**Given data**
# SAA2
Organism: Homo sapiens
Identifier: P0DJI9
Protein name: Serum amyloid A-2 protein

Regulation collected from pathway and interaction resources:
1. CEBPB (CCAAT/enhancer-binding protein beta) induces transcription of SAA2 [ExTRI, RegNetwork, TRED, TRRUST, DoRothEA confidence A; PMID 15812237, 8244997, 9570146]
2. NFKB1 (Nuclear factor NF-kappa-B p105 subunit) induces transcription of SAA2 [ExTRI, RegNetwork, TFactS, TRED, DoRothEA confidence A; PMID 15812237, 8244997, 9570146]
3. NFKB1 complex induces transcription of SAA2 [ExTRI, GEREDB, TFactS, TRRUST; PMID 15812237, 8244997, 9570146]
4. NFKB1+NFKB2 complex induces transcription of SAA2 [ExTRI, GEREDB, TFactS, TRRUST; PMID 15812237, 8244997, 9570146]
5. NFKB1+REL complex induces transcription of SAA2 [ExTRI, GEREDB, TFactS, TRRUST; PMID 15812237, 8244997, 9570146]
6. NFKB1+RELA complex induces transcription of SAA2 [ExTRI, GEREDB, TFactS, TRRUST; PMID 15812237, 8244997, 9570146]
7. NFKB1+RELB complex induces transcription of SAA2 [ExTRI, GEREDB, TFactS, TRRUST; PMID 15812237, 8244997, 9570146]
8. NFKB2 complex induces transcription of SAA2 [ExTRI, GEREDB, TFactS, TRRUST; PMID 15812237, 8244997, 9570146]
9. NFKB2+REL complex induces transcription of SAA2 [ExTRI, GEREDB, TFactS, TRRUST; PMID 15812237, 8244997, 9570146]
10. NFKB2+RELA complex induces transcription of SAA2 [ExTRI, GEREDB, TFactS, TRRUST; PMID 15812237, 8244997, 9570146]
11. NFKB2+RELB complex induces transcription of SAA2 [ExTRI, GEREDB, TFactS, TRRUST; PMID 15812237, 8244997, 9570146]
12. REL complex induces transcription of SAA2 [ExTRI, GEREDB, TFactS, TRRUST; PMID 15812237, 8244997, 9570146]
13. RELA complex induces transcription of SAA2 [ExTRI, GEREDB, TFactS, TRRUST; PMID 15812237, 8244997, 9570146]
14. RELA (Transcription factor p65) induces transcription of SAA2 [ExTRI, GEREDB, HOCOMOCO, RegNetwork, TFactS, TRED, TRRUST, DoRothEA confidence A; PMID 15812237, 8244997, 9570146]
15. RELA+RELB complex induces transcription of SAA2 [ExTRI, GEREDB, TFactS, TRRUST; PMID 15812237, 8244997, 9570146]
16. RELB complex induces transcription of SAA2 [ExTRI, GEREDB, TFactS, TRRUST; PMID 15812237, 8244997, 9570146]
17. REL+RELA complex induces transcription of SAA2 [ExTRI, GEREDB, TFactS, TRRUST; PMID 15812237, 8244997, 9570146]
18. REL+RELB complex induces transcription of SAA2 [ExTRI, GEREDB, TFactS, TRRUST; PMID 15812237, 8244997, 9570146]
19. CEBPA (CCAAT/enhancer-binding protein alpha) induces transcription of SAA2 [ExTRI, GEREDB, NTNU.Curated; PMID 15812237, 9570146]
20. CEBPD (CCAAT/enhancer-binding protein delta) induces transcription of SAA2 [ExTRI, NTNU.Curated; PMID 15812237, 9570146]
21. E2F4 (Transcription factor E2F4) regulates transcription of SAA2 [HTRIdb; PMID 17531812]

Intercellular roles and location: extracellular, secreted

**What the exercise asks**
Above are lines of data; count those that hold "factor" and answer with the number only.

**Your solution**
3